● **Exercise brief**
Only a number is wanted here: how many lines in the records below contain the string "Grimontia".

● **Information supplied**

┄┄┄┄┄┄

A KEGG organism pathway
Organism: Candidatus Profftia tarda (Prokaryotes > Bacteria > Enterobacteria > Profftia)
Only part of this genome's gene assignments is listed here.

[Reaction sequence 1]
1. Phosphoenolpyruvate + D-Erythrose 4-phosphate => 2-Dehydro-3-deoxy-D-arabino-heptonate 7-phosphate. Phosphoenolpyruvate + D-Erythrose 4-phosphate + H2O <=> 2-Dehydro-3-deoxy-D-arabino-heptonate 7-phosphate + Orthophosphate (R01826, EC 2.5.1.54). Catalysed by 3-deoxy-7-phosphoheptulonate synthase: aroH (PROFFT_A_00280).
2. 2-Dehydro-3-deoxy-D-arabino-heptonate 7-phosphate => 3-Dehydroquinate. 2-Dehydro-3-deoxy-D-arabino-heptonate 7-phosphate <=> 3-Dehydroquinate + Orthophosphate (R03083, EC 4.2.3.4). Catalysed by 3-dehydroquinate synthase: aroB (PROFFT_A_01360).
3. 3-Dehydroquinate <=> 3-Dehydroshikimate. 3-Dehydroquinate <=> 3-Dehydroshikimate + H2O (R03084, EC 4.2.1.10). Catalysed by 3-dehydroquinate dehydratase II: aroQ (PROFFT_A_05510).
4. 3-Dehydroshikimate <=> Shikimate. Shikimate + NADP+ <=> 3-Dehydroshikimate + NADPH + H+ (R02413, EC 1.1.1.25). Catalysed by shikimate dehydrogenase: aroE (PROFFT_A_02090).
5. Shikimate => Shikimate 3-phosphate. ATP + Shikimate <=> ADP + Shikimate 3-phosphate (R02412, EC 2.7.1.71). Catalysed by shikimate kinase: aroK (PROFFT_A_01350).
6. Shikimate 3-phosphate <=> 5-O-(1-Carboxyvinyl)-3-phosphoshikimate. Phosphoenolpyruvate + Shikimate 3-phosphate <=> Orthophosphate + 5-O-(1-Carboxyvinyl)-3-phosphoshikimate (R03460, EC 2.5.1.19). Catalysed by 3-phosphoshikimate 1-carboxyvinyltransferase: aroA (PROFFT_A_02530).
7. 5-O-(1-Carboxyvinyl)-3-phosphoshikimate => Chorismate. 5-O-(1-Carboxyvinyl)-3-phosphoshikimate <=> Chorismate + Orthophosphate (R01714, EC 4.2.3.5). Catalysed by chorismate synthase: aroC (PROFFT_A_05000).

[Reaction sequence 2]
1. Chorismate <=> Prephenate (R01715, EC 5.4.99.5). Catalysed by chorismate mutase / prephenate dehydratase: pheA (PROFFT_A_00340); chorismate mutase / prephenate dehydrogenase: tyrA (PROFFT_A_00350).
2. Prephenate => Phenylpyruvate. Prephenate <=> Phenylpyruvate + H2O + CO2 (R01373, EC 4.2.1.51). Catalysed by chorismate mutase / prephenate dehydratase: pheA.
3. Phenylpyruvate <=> L-Phenylalanine. L-Phenylalanine + 2-Oxoglutarate <=> Phenylpyruvate + L-Glutamate (R00694, EC 2.6.1.1). Catalysed by aspartate aminotransferase: aspC (PROFFT_A_01050).

[Reaction sequence 3]
1. Chorismate <=> Prephenate. Reaction R01715 (pheA, tyrA), as in step 1 of reaction sequence 2.
2. Prephenate <=> 3-(4-Hydroxyphenyl)pyruvate. Prephenate + NAD+ <=> 3-(4-Hydroxyphenyl)pyruvate + CO2 + NADH + H+ (R01728, EC 1.3.1.12). Catalysed by chorismate mutase / prephenate dehydrogenase: tyrA.
3. 3-(4-Hydroxyphenyl)pyruvate <=> L-Tyrosine. L-Tyrosine + 2-Oxoglutarate <=> 3-(4-Hydroxyphenyl)pyruvate + L-Glutamate (R00734, EC 2.6.1.1). Catalysed by aspartate aminotransferase: aspC.

[Further reactions]
- Chorismate => Anthranilate. Chorismate + Ammonia <=> Anthranilate + Pyruvate + H2O (R00985, EC 4.1.3.27). Catalysed by anthranilate synthase component I: trpE (PROFFT_A_02370); anthranilate synthase component II: trpG (PROFFT_A_02380).
- Chorismate => Anthranilate. Chorismate + L-Glutamine <=> Anthranilate + Pyruvate + L-Glutamate (R00986, EC 4.1.3.27). Catalysed by anthranilate synthase component I: trpE; anthranilate synthase component II: trpG.
- L-Arogenate => L-Phenylalanine. L-Arogenate <=> L-Phenylalanine + H2O + CO2 (R00691, EC 4.2.1.51). Catalysed by chorismate mutase / prephenate dehydratase: pheA.

This pathway is Phenylalanine, tyrosine and tryptophan biosynthesis - Candidatus Profftia tarda.
KEGG pathway ptf00400
Class: Metabolism > Amino acid metabolism

[Modules complete in this genome]
- Shikimate pathway, phosphoenolpyruvate + erythrose-4P => chorismate (M00022)
Zfp462
Organism: Rattus norvegicus (translated from human by orthology)
Evidence: text mining, prediction, high-throughput screens or automatic expansion of pathway diagrams; not curated as such by hand
Identifier: D3ZFG7

Text-mined or predicted regulation:
1. Transcription factors without a cited paper, each regulates transcription of Zfp462: A6HB98, A6HIJ2, A6IHU9, A6ILF7, A6IUK8, B0BMU5, Eomes, Fos, Hnf1b, Onecut1, Pdx1, Pgr, Smad3, Tp63, Zzz3 [ReMap, DoRothEA confidence D]; Atf2 [HOCOMOCO, ReMap, DoRothEA confidence C]; E2f4, Egr1, Gata2, Hnf4a, Runx1, Tfap2c [PAZAR, DoRothEA confidence D]; Foxa1 [JASPAR, PAZAR, DoRothEA confidence C]; Gata3 [PAZAR, ReMap, DoRothEA confidence B]; Zfp263 [ENCODE-proximal]
Organism: Magnetococcus marinus MC-1. Proteins placed by automatic annotation (unreviewed entries).

Member: anhydro-N-acetylmuramic acid kinase (EC 2.7.1.170). Genes: anmK (Mmc1_2334, A0LA41)
  1,6-anhydro-N-acetyl-beta-muramate + ATP + H2O = N-acetyl-D-muramate 6-phosphate + ADP + H(+) [RHEA:24952]

Pathway: 1,6-anhydro-N-acetylmuramate degradation (amino-sugar metabolism) in Magnetococcus marinus MC-1.
1,6-anhydro-N-acetylmuramate degradation in Lactococcus fujiensis JCM 16395

Class: Amino-sugar metabolism. Proteins placed by automatic annotation (unreviewed entries).

Member: anhydro-N-acetylmuramic acid kinase (EC 2.7.1.170). Genes: anmK (RT41_GL000752, A0A2A5RNM0)
  1,6-anhydro-N-acetyl-beta-muramate + ATP + H2O = N-acetyl-D-muramate 6-phosphate + ADP + H(+) [RHEA:24952]
Organism: Limimaricola cinnabarinus LL-001. Proteins placed by automatic annotation (unreviewed entries).

Member: anhydro-N-acetylmuramic acid kinase (EC 2.7.1.170). Genes: anmK (MBELCI_2593, U2YMT2)
  1,6-anhydro-N-acetyl-beta-muramate + ATP + H2O = N-acetyl-D-muramate 6-phosphate + ADP + H(+) [RHEA:24952]

Pathway: 1,6-anhydro-N-acetylmuramate degradation (amino-sugar metabolism) in Limimaricola cinnabarinus LL-001.
1,6-anhydro-N-acetylmuramate degradation in Halopseudomonas phragmitis

Class: Amino-sugar metabolism. Proteins placed by automatic annotation (unreviewed entries).

Member: anhydro-N-acetylmuramic acid kinase (EC 2.7.1.170). Genes: anmK (BVH74_02920, A0A1V0B1L0)
  1,6-anhydro-N-acetyl-beta-muramate + ATP + H2O = N-acetyl-D-muramate 6-phosphate + ADP + H(+) [RHEA:24952]
1,6-anhydro-N-acetylmuramate degradation in Paraburkholderia fungorum

Class: Amino-sugar metabolism. Proteins placed by automatic annotation (unreviewed entries).

Member: anhydro-N-acetylmuramic acid kinase (EC 2.7.1.170). Genes: anmK (SAMN05443245_2992, A0A1H1E9K0)
  1,6-anhydro-N-acetyl-beta-muramate + ATP + H2O = N-acetyl-D-muramate 6-phosphate + ADP + H(+) [RHEA:24952]
1,6-anhydro-N-acetylmuramate degradation in Leptothrix ochracea L12

Class: Amino-sugar metabolism. Proteins placed by automatic annotation (unreviewed entries).

Member: anhydro-N-acetylmuramic acid kinase (EC 2.7.1.170). Genes: anmK (LepocDRAFT_00000540, I4Z535)
  1,6-anhydro-N-acetyl-beta-muramate + ATP + H2O = N-acetyl-D-muramate 6-phosphate + ADP + H(+) [RHEA:24952]
1,6-anhydro-N-acetylmuramate degradation in Rhizobium deserti

Class: Amino-sugar metabolism. Proteins placed by automatic annotation (unreviewed entries).

Member: anhydro-N-acetylmuramic acid kinase (EC 2.7.1.170). Genes: anmK (E2F50_18510, A0A4R5UBK6)
  1,6-anhydro-N-acetyl-beta-muramate + ATP + H2O = N-acetyl-D-muramate 6-phosphate + ADP + H(+) [RHEA:24952]
1,6-anhydro-N-acetylmuramate degradation in Fodinibius sediminis

Class: Amino-sugar metabolism. Proteins placed by automatic annotation (unreviewed entries).

Member: anhydro-N-acetylmuramic acid kinase (EC 2.7.1.170). Genes: anmK (SAMN06265218_105230, A0A521CDA2)
  1,6-anhydro-N-acetyl-beta-muramate + ATP + H2O = N-acetyl-D-muramate 6-phosphate + ADP + H(+) [RHEA:24952]
1,6-anhydro-N-acetylmuramate degradation in Ewingella americana ATCC 33852

Class: Amino-sugar metabolism. Proteins placed by automatic annotation (unreviewed entries).

Member: anhydro-N-acetylmuramic acid kinase (EC 2.7.1.170). Genes: anmK (GEAM_2020, A0A085GAF5)
  1,6-anhydro-N-acetyl-beta-muramate + ATP + H2O = N-acetyl-D-muramate 6-phosphate + ADP + H(+) [RHEA:24952]
Member: N-acetylmuramic acid 6-phosphate etherase (EC 4.2.1.126). Genes: murQ (GEAM_2814, A0A085G7G7)
  N-acetyl-D-muramate 6-phosphate + H2O = N-acetyl-D-glucosamine 6-phosphate + (R)-lactate [RHEA:26410]
Organism: Grimontia sedimenti. Proteins placed by automatic annotation (unreviewed entries).

Member: anhydro-N-acetylmuramic acid kinase (EC 2.7.1.170). Genes: anmK (G5S52_20170, A0A6M1RHU0)
  1,6-anhydro-N-acetyl-beta-muramate + ATP + H2O = N-acetyl-D-muramate 6-phosphate + ADP + H(+) [RHEA:24952]
Member: N-acetylmuramic acid 6-phosphate etherase (EC 4.2.1.126). Genes: murQ (G5S52_22435, A0A6M1RJI0)
  N-acetyl-D-muramate 6-phosphate + H2O = N-acetyl-D-glucosamine 6-phosphate + (R)-lactate [RHEA:26410]

Pathway: 1,6-anhydro-N-acetylmuramate degradation (amino-sugar metabolism) in Grimontia sedimenti.
1,6-anhydro-N-acetylmuramate degradation in Rhodobacter aestuarii

Class: Amino-sugar metabolism. Proteins placed by automatic annotation (unreviewed entries).

Member: anhydro-N-acetylmuramic acid kinase (EC 2.7.1.170). Genes: anmK (SAMN05421580_105103, A0A1N7M457)
  1,6-anhydro-N-acetyl-beta-muramate + ATP + H2O = N-acetyl-D-muramate 6-phosphate + ADP + H(+) [RHEA:24952]
# Protein modification > glycosylation > N-linked glycosylation > complex N-glycan maturation > beta-1,2-xylosyltransferase

Organism: Tripterygium wilfordii
Source: MapMan bin assignment (PLAZA 5.0)

Genes assigned to this bin (2):
- TWI38G0059
- TWI38G0192

Identifier: 18.1.1.6.7
Parent terms: is a Protein modification > glycosylation > N-linked glycosylation > complex N-glycan maturation
A KEGG organism pathway
Organism: Chryseobacterium sp. StRB126 (Prokaryotes > Bacteria > Bacteroidota > Chryseobacterium)

[Reaction sequence 1]
1) Acetyl-CoA + Oxaloacetate <=> Citrate. Citrate + CoA <=> Acetyl-CoA + H2O + Oxaloacetate (R00351, EC 2.3.3.1). Catalysed by citrate synthase: CHSO_0049.
2) Citrate <=> Isocitrate. Citrate <=> cis-Aconitate + H2O (R01325, EC 4.2.1.3). Catalysed by aconitate hydratase 2 / 2-methylisocitrate dehydratase: CHSO_4705; aconitate hydratase A / 2-methylisocitrate dehydratase: CHSO_4706. Then: Isocitrate <=> cis-Aconitate + H2O (R01900, EC 4.2.1.3). Catalysed by aconitate hydratase 2 / 2-methylisocitrate dehydratase: CHSO_4705; aconitate hydratase A / 2-methylisocitrate dehydratase: CHSO_4706. Alternatively: Citrate <=> Isocitrate (R01324, EC 4.2.1.3). Catalysed by aconitate hydratase 2 / 2-methylisocitrate dehydratase: CHSO_4705; aconitate hydratase A / 2-methylisocitrate dehydratase: CHSO_4706.
3) Isocitrate => 2-Oxoglutarate. Isocitrate + NADP+ <=> Oxalosuccinate + NADPH + H+ (R01899, EC 1.1.1.42). Catalysed by isocitrate dehydrogenase: CHSO_3119. Then: Oxalosuccinate <=> 2-Oxoglutarate + CO2 (R00268, EC 1.1.1.42). Catalysed by isocitrate dehydrogenase: CHSO_3119. Alternatively: Isocitrate + NADP+ <=> 2-Oxoglutarate + CO2 + NADPH + H+ (R00267, EC 1.1.1.42). Catalysed by isocitrate dehydrogenase: CHSO_3119.
4) 2-Oxoglutarate + Enzyme N6-(lipoyl)lysine => [Dihydrolipoyllysine-residue succinyltransferase] S-succinyldihydrolipoyllysine. 2-Oxoglutarate + Thiamin diphosphate <=> 3-Carboxy-1-hydroxypropyl-ThPP + CO2 (R00621, EC 1.2.4.2). Catalysed by 2-oxoglutarate dehydrogenase E1 component: CHSO_2845. Then: 3-Carboxy-1-hydroxypropyl-ThPP + Enzyme N6-(lipoyl)lysine <=> [Dihydrolipoyllysine-residue succinyltransferase] S-succinyldihydrolipoyllysine + Thiamin diphosphate (R03316, EC 1.2.4.2). Catalysed by 2-oxoglutarate dehydrogenase E1 component: CHSO_2845. Alternatively: 2-Oxoglutarate + Enzyme N6-(lipoyl)lysine <=> [Dihydrolipoyllysine-residue succinyltransferase] S-succinyldihydrolipoyllysine + CO2 (R01700, EC 1.2.4.2). Catalysed by 2-oxoglutarate dehydrogenase E1 component: CHSO_2845.
5) [Dihydrolipoyllysine-residue succinyltransferase] S-succinyldihydrolipoyllysine <=> Succinyl-CoA + Enzyme N6-(dihydrolipoyl)lysine. Succinyl-CoA + Enzyme N6-(dihydrolipoyl)lysine <=> CoA + [Dihydrolipoyllysine-residue succinyltransferase] S-succinyldihydrolipoyllysine (R02570, EC 2.3.1.61). Catalysed by 2-oxoglutarate dehydrogenase E2 component (dihydrolipoamide succinyltransferase): bfmBB (CHSO_2826), CHSO_2844.
6) Enzyme N6-(dihydrolipoyl)lysine <=> Enzyme N6-(lipoyl)lysine. Enzyme N6-(dihydrolipoyl)lysine + NAD+ <=> Enzyme N6-(lipoyl)lysine + NADH + H+ (R07618, EC 1.8.1.4). Catalysed by dihydrolipoyl dehydrogenase: CHSO_1819, CHSO_2966, CHSO_3505.
7) Succinyl-CoA <=> Succinate. ATP + Succinate + CoA <=> ADP + Orthophosphate + Succinyl-CoA (R00405, EC 6.2.1.5). Catalysed by succinyl-CoA synthetase alpha subunit: CHSO_3973; succinyl-CoA synthetase beta subunit: CHSO_4255. Alternatively: Succinyl-CoA + Acetate <=> Acetyl-CoA + Succinate (R10343, EC 2.8.3.18). Catalysed by succinyl-CoA:acetate CoA-transferase: ygfH (CHSO_1208).
8) Succinate <=> Fumarate. Quinone + Succinate <=> Hydroquinone + Fumarate (R02164, EC 1.3.5.1). Catalysed by succinate dehydrogenase flavoprotein subunit: CHSO_3902, CHSO_4475; succinate dehydrogenase iron-sulfur subunit: frdB2 (CHSO_3903), CHSO_4474; succinate dehydrogenase cytochrome b subunit: CHSO_3901, CHSO_4476.
9) Fumarate <=> (S)-Malate. (S)-Malate <=> Fumarate + H2O (R01082, EC 4.2.1.2). Catalysed by fumarate hydratase, class I: CHSO_4788; fumarate hydratase, class II: CHSO_4789.
10) (S)-Malate => Oxaloacetate. (S)-Malate + NAD+ <=> Oxaloacetate + NADH + H+ (R00342, EC 1.1.1.37). Catalysed by malate dehydrogenase: CHSO_3895. Alternatively: (S)-Malate + Quinone <=> Oxaloacetate + Hydroquinone (R00361, EC 1.1.5.4). Catalysed by malate dehydrogenase (quinone): mdh2 (CHSO_0972).

[Reaction sequence 2]
1) Pyruvate + Thiamin diphosphate => 2-(alpha-Hydroxyethyl)thiamine diphosphate. Pyruvate + Thiamin diphosphate <=> 2-(alpha-Hydroxyethyl)thiamine diphosphate + CO2 (R00014, EC 1.2.4.1). Catalysed by pyruvate dehydrogenase E1 component subunit alpha: pdhA (CHSO_2330); pyruvate dehydrogenase E1 component subunit beta: CHSO_4095.
2) 2-(alpha-Hydroxyethyl)thiamine diphosphate + Enzyme N6-(lipoyl)lysine <=> [Dihydrolipoyllysine-residue acetyltransferase] S-acetyldihydrolipoyllysine + Thiamin diphosphate (R03270, EC 1.2.4.1). Catalysed by pyruvate dehydrogenase E1 component subunit alpha: pdhA; pyruvate dehydrogenase E1 component subunit beta: CHSO_4095.
3) [Dihydrolipoyllysine-residue acetyltransferase] S-acetyldihydrolipoyllysine <=> Acetyl-CoA + Enzyme N6-(dihydrolipoyl)lysine. Acetyl-CoA + Enzyme N6-(dihydrolipoyl)lysine <=> CoA + [Dihydrolipoyllysine-residue acetyltransferase] S-acetyldihydrolipoyllysine (R02569, EC 2.3.1.12). Catalysed by pyruvate dehydrogenase E2 component (dihydrolipoyllysine-residue acetyltransferase): dlaT (CHSO_2331).
* Alternative to steps 1-3: Pyruvate => Acetyl-CoA. Pyruvate + CoA + NAD+ <=> Acetyl-CoA + CO2 + NADH + H+ (R00209, EC 1.2.1.104). Catalysed by pyruvate dehydrogenase E1 component subunit alpha: pdhA; pyruvate dehydrogenase E1 component subunit beta: CHSO_4095; dihydrolipoyl dehydrogenase: CHSO_1819, CHSO_2966, CHSO_3505; pyruvate dehydrogenase E2 component (dihydrolipoyllysine-residue acetyltransferase): dlaT.
4) Enzyme N6-(dihydrolipoyl)lysine <=> Enzyme N6-(lipoyl)lysine. Reaction R07618 (CHSO_1819, CHSO_2966, CHSO_3505), as in step 6 of reaction sequence 1.

[Further reactions]
* Oxaloacetate => Phosphoenolpyruvate. ATP + Oxaloacetate <=> ADP + Phosphoenolpyruvate + CO2 (R00341, EC 4.1.1.49). Catalysed by phosphoenolpyruvate carboxykinase (ATP): CHSO_0168.

[Compounds on the map]
Pyruvate; Acetyl-CoA; 2-Oxoglutarate; Oxaloacetate; Succinate; Thiamin diphosphate; Phosphoenolpyruvate; Succinyl-CoA; Fumarate; (S)-Malate; Citrate; Isocitrate; cis-Aconitate; 2-(alpha-Hydroxyethyl)thiamine diphosphate; Oxalosuccinate; 3-Carboxy-1-hydroxypropyl-ThPP; Enzyme N6-(lipoyl)lysine; Enzyme N6-(dihydrolipoyl)lysine; [Dihydrolipoyllysine-residue succinyltransferase] S-succinyldihydrolipoyllysine; [Dihydrolipoyllysine-residue acetyltransferase] S-acetyldihydrolipoyllysine

The pathway described above: Citrate cycle (TCA cycle) - Chryseobacterium sp. StRB126
KEGG pathway chz00020
Class: Metabolism > Carbohydrate metabolism

The citrate cycle (TCA cycle, Krebs cycle) is an important aerobic pathway for the final steps of the oxidation of carbohydrates and fatty acids. The cycle starts with acetyl-CoA, the activated form of acetate, derived from glycolysis and pyruvate oxidation for carbohydrates and from beta oxidation of fatty acids. The two-carbon acetyl group in acetyl-CoA is transferred to the four-carbon compound of oxaloacetate to form the six-carbon compound of citrate. In a series of reactions two carbons in citrate are oxidized to CO2 and the reaction pathway supplies NADH for use in the oxidative phosphorylation and other metabolic processes. The pathway also supplies important precursor metabolites including 2-oxoglutarate. At the end of the cycle the remaining four-carbon part is transformed back to oxaloacetate. According to the genome sequence data, many organisms seem to lack genes for the full cycle, but contain genes for specific segments.

[Modules complete in this genome]
* Citrate cycle, first carbon oxidation, oxaloacetate => 2-oxoglutarate (M00010)
* Citrate cycle, second carbon oxidation, 2-oxoglutarate => oxaloacetate (M00011)
* Gluconeogenesis, oxaloacetate => fructose-6P (M00003)
* Citrate cycle (TCA cycle, Krebs cycle) (M00009)
* Pyruvate oxidation, pyruvate => acetyl-CoA (M00307)

[Related pathways]
* Glycolysis / Gluconeogenesis; Ascorbate and aldarate metabolism; Fatty acid biosynthesis; Fatty acid degradation; Oxidative phosphorylation; Arginine biosynthesis; Alanine, aspartate and glutamate metabolism; Valine, leucine and isoleucine degradation; Tyrosine metabolism; D-Amino acid metabolism; Glyoxylate and dicarboxylate metabolism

┄┄┄┄┄┄

● **Output**
2